“Spinster” by Sylvia Plath

I read this poet called ‘Spinster’ by Sylvia Plath, for the first time this morning.

Wow. The last verse made me shiver.

Does anyone know more about the origins of this poem?

(As it’s probably subject to copyright laws but I’ll only leave it up for a little while, so you can read it.

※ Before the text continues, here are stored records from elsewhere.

Pathway figure: PKA and Epac1 Reduce Nek7 to Block the NLRP3 Inflammasome Proteins in the Retinal Vasculature
Paper: PKA and Epac1 Reduce Nek7 to Block the NLRP3 Inflammasome Proteins in the Retinal Vasculature. Li Liu, et al. Invest Ophthalmol Vis Sci. 2022 Jan;63(1):14. PMC8762717, F9
Automatic matches of the figure's words to Homo sapiens gene names (unchecked): NEK7, NLRP3, IL1B

Caption: PKA and Epac1 regulated Nek7/NLRP3 signaling proteins. The schematic depicts the signaling pathway of PKA and Epac1 inhibition of Nek7 and NLRP3 signaling proteins to reduce retinal inflammation.
354. L-phenylalanine transport
   H+ [extracellular] + L-phenylalanine [extracellular] <-> H+ [cytoplasm] + L-phenylalanine [cytoplasm]
   Genes: YALI0B16522g or YALI0C00451g or YALI0E10219g or YALI0C07678g or YALI0B09537g or YALI0D09295g or YALI0F01254g or YALI0C17237g or YALI0F19866g or YALI0E20713g or YALI0C09889g or YALI0B19338g or YALI0B20064g or YALI0B19492g or YALI0B19800g or YALI0D15422g

355. phenylalanine transport
   H+ [mitochondrion] + L-phenylalanine [mitochondrion] <-> H+ [cytoplasm] + L-phenylalanine [cytoplasm]
   Evidence: PMID 18846089

356. L-proline transport
   H+ [extracellular] + L-proline [extracellular] <-> H+ [cytoplasm] + L-proline [cytoplasm]
   Genes: YALI0C00451g or YALI0E10219g or YALI0B16522g or YALI0C07678g or YALI0B09537g or YALI0D09295g or YALI0F01254g or YALI0C17237g or YALI0F19866g or YALI0E20713g or YALI0C09889g or YALI0B19338g or YALI0B20064g or YALI0B19492g or YALI0B19800g or YALI0D15422g

Subsystem: Transport
iAM_Pf480: Citric Acid Cycle
Organism: Plasmodium falciparum 3D7
9 reactions and 14 genes.
The model file names no subsystems; reactions are grouped by the subsystem or pathway that their identifiers have in BiGG, VMH, KEGG or MetaCyc.

reaction | equation | compartment | EC | gene rule | PMID
ACONTa: Aconitase (half-reaction A, Citrate hydro-lyase) | Citrate <=> Cis-Aconitate + H2O | cytosol | 4.2.1.3 | IRP | -
ACONTb: Aconitase (half-reaction B, Isocitrate hydro-lyase) | Cis-Aconitate + H2O <=> Isocitrate | cytosol | 4.2.1.3 | IRP | -
FUMm: Fumarase  mitochondrial | Fumarate + H2O <=> L-Malate | mitochondria | 4.2.1.2 | FH | -
CSm: Citrate synthase | Acetyl-CoA + H2O + Oxaloacetate <=> Citrate + CoA + H+ | mitochondria | 2.3.3.16, 2.3.3.1, 2.3.3.3 | PF3D7_1022500 or PF3D7_0609200 | -
ICDHym: Isocitrate dehydrogenase  NADP | Isocitrate + NADP+ <=> 2-Oxoglutarate + CO2 + NADPH | mitochondria | 1.1.1.42 | IDH | -
AKGDm: 2-oxoglutarate dehydrogenase | 2-Oxoglutarate + CoA + NAD+ => CO2 + NADH + Succinyl-CoA | mitochondria | 1.2.1.52, 2.3.1.61, 1.8.1.4, 1.2.4.2 | (KDH or BCKDHA) and PF3D7_1320800 and (aLipDH or LPD1) | -
SUCOAS1m: Succinyl-CoA ligase (GDP-forming) | CoA + GTP + Succinate <=> GDP + Phosphate + Succinyl-CoA | mitochondria | 6.2.1.4 | (PF3D7_1437700 or SCS-beta) and SCS-alpha | -
SUCOASm: Succinate  CoA ligase  ADP forming | ATP + CoA + Succinate <=> ADP + Phosphate + Succinyl-CoA | mitochondria | 6.2.1.5 | (PF3D7_1437700 or SCS-beta) and SCS-alpha | -
MDH: Malate dehydrogenase | L-Malate + NAD+ <=> H+ + NADH + Oxaloacetate | cytosol | 1.1.1.37, 1.1.1.299 | MDH | -
Anti-inflammatory pathway (SMP0125485, PW127041)

Organism: Homo sapiens
Category: Metabolite Pathway / Disease

Summary
As the bacteria are cleared, tryptophan levels continue to drop as the indole dioxygenase (IDO) enzyme becomes more active. IDO activation results in the generation (from tryptophan) of kynurenine (and its other metabolites) through a self-stimulating autocrine process. Kynurenine binds to the arylhydrocarbon receptor (AhR) found in most immune cells [5-7]. In addition to increased kynurenine production via IDO mediated synthesis, hyopalbuminemia can also lead to the release of bound kynurenine (and other immunosuppressive LysoPCs) into the bloodstream to fuel this kynurenine-mediated immunosuppression process. Regardless of the source of kynurenine, the kynurenine-bound AhR will migrate to the nucleus to bind to NF-kB which leads to more production of the IDO enzyme, which leads to more production of kynureneine and more loss of tryptophan. High kynurenine levels and low tryptophan levels leads to a shift in T-cell differentiation from a TH1 response (pro-inflammatory) to the production of Treg cells and an anti-inflammatory response [5-7]. This often marks the beginning of the body’s return to normal and the impending end of the bacterial infection. High kynurenine levels also lead to the production of more IL10R (the interluekin-10 receptor) via binding of kynurenine to the arylhydrocarbon receptor (AhR). Activated AhR effectively increases the anti-inflammatory response from interleukin 10 (an anti-inflammatory cytokine). Low tryptophan levels also lead to the activation of the general control non-depressible 2 kinase (GCN2K) pathway, which inhibits the mammalian target of rapamycin (mTOR), and protein kinase C signaling. This leads to T cell autophagy and anergy. High levels of kynurenine also lead to the inhibition of T cell proliferation through induction of T cell apoptosis [5-7]. After bacterial clearance, the anti-inflammatory pathway is further activated and the pro-inflammatory process further deactivated. With the bacteria cleared, the production of pro-inflammatory cytokines are reduced due to lack of activity from TLR4 and other TLR stimulation. Additionally, anti-inflammatory cytokines (IL-10 and IL-4) are induced leading to a shift in the T-cells from a pro-inflammatory TH1 response to an anti-inflammatory Treg response. Likewise, with this T-cell shift, levels of cortisol and epinephrine drop, as do levels of glucose and NO. Blood pressure begins to rise to normal. Kynurenine levels fall due to continued kynurenine metabolism and uptake by serum albumin. More tryptophan is released or produced to arrest the IDO synthesis (which reduces kynurenine levels) which further reduces activation of the arylhydrocarbon receptor (AhR) which leads to the de-activation of the NF-κB pathway, which leads to lower levels of pro-inflammatory cytokines. Itaconate, accumulated by pro-inflammatory B-cells and T-cells, promotes the post-transcriptional modification of KEAP1, which induces the expression of the antioxidant response and PPARγ. PPARγ inhibits the NF-κB pathway and induces the expression of anti-inflammatory genes while at the same time increasing fatty-acid β-oxidation and glutaminolysis. Glutamine and fatty acids fuel the TCA cycle to support oxidative-phosphorylation. Aerobic glycolysis stops. The accumulated lactate and α-Ketoglutarate promote cysteine modifications that induce the expression of anti-inflammatory genes. Lactate levels in the blood drop as do glucose levels. Macrophages and other T-cells and B-cells begin to die or apoptose, the number of white blood cells drops and the body returns to normal.

Proteins
Interleukin-4 (IL4, P05112); Solute carrier family 2, facilitated glucose transporter member 2 (SLC2A2, P11168); Solute carrier family 2, facilitated glucose transporter member 1 (SLC2A1, P11166); Solute carrier family 22 member 8 (SLC22A8, Q8TCC7); Solute carrier family 22 member 2 (SLC22A2, O15244); Mitochondrial dicarboxylate carrier (SLC25A10, Q9UBX3); Serum albumin (ALB, P02768); Aryl hydrocarbon receptor (AHR, P35869); TIR domain-containing adapter molecule 2 (TICAM2, Q86XR7); Large neutral amino acids transporter small subunit 1 (SLC7A5, Q01650); Transporter

Genes in the diagram
NFKB1, TLR4, IRF3, STAT1, IFNAR1, IFNAR2, IFNB1, TNF, IL6, IL1B, CRH, IL10RA, IDO1, KEAP1, NFE2L2, PPARG, ARG1, IL10, MRC1

Compounds and other labels in the diagram
Adrenocorticotropic hormone; Apoptosis; Cortisol; D-Glucose; Epinephrine; Fatty Acids; Formic acid; L-Glutamine; L-Kynurenine; L-Lactic acid; L-Tryptophan; Lipopolysaccharide; Liver; Macrophage; Manganese; MyD88; N'-Formylkynurenine; Nitric oxide; Oxygen; Water

References
PMID 2203531, PMID 2234062, PMID 1992489, PMID 9803267, PMID 8524823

Then you can all go to Amazon and buy it!).

Spinster by Sylvia Plath

Now this particular girl
During a ceremonious april walk
With her latest suitor
Found herself, of a sudden, intolerably struck
By the birds' irregular babel
And the leaves' litter.

By this tumult afflicted, she
Observed her lover's gestures unbalance the air,
His gait stray uneven
Through a rank wilderness of fern and flower;
She judged petals in disarray,
The whole season, sloven.

How she longed for winter then! --
Scrupulously austere in its order
Of white and black
Ice and rock; each sentiment within border,
And heart's frosty discipline
Exact as a snowflake.

But here -- a burgeoning
Unruly enough to pitch her five queenly wits
Into vulgar motley --
A treason not to be borne; let idiots
Reel giddy in bedlam spring:
She withdrew neatly.

And round her house she set
Such a barricade of barb and check
Against mutinous weather
As no mere insurgent man could hope to break
With curse, fist, threat
Or love, either.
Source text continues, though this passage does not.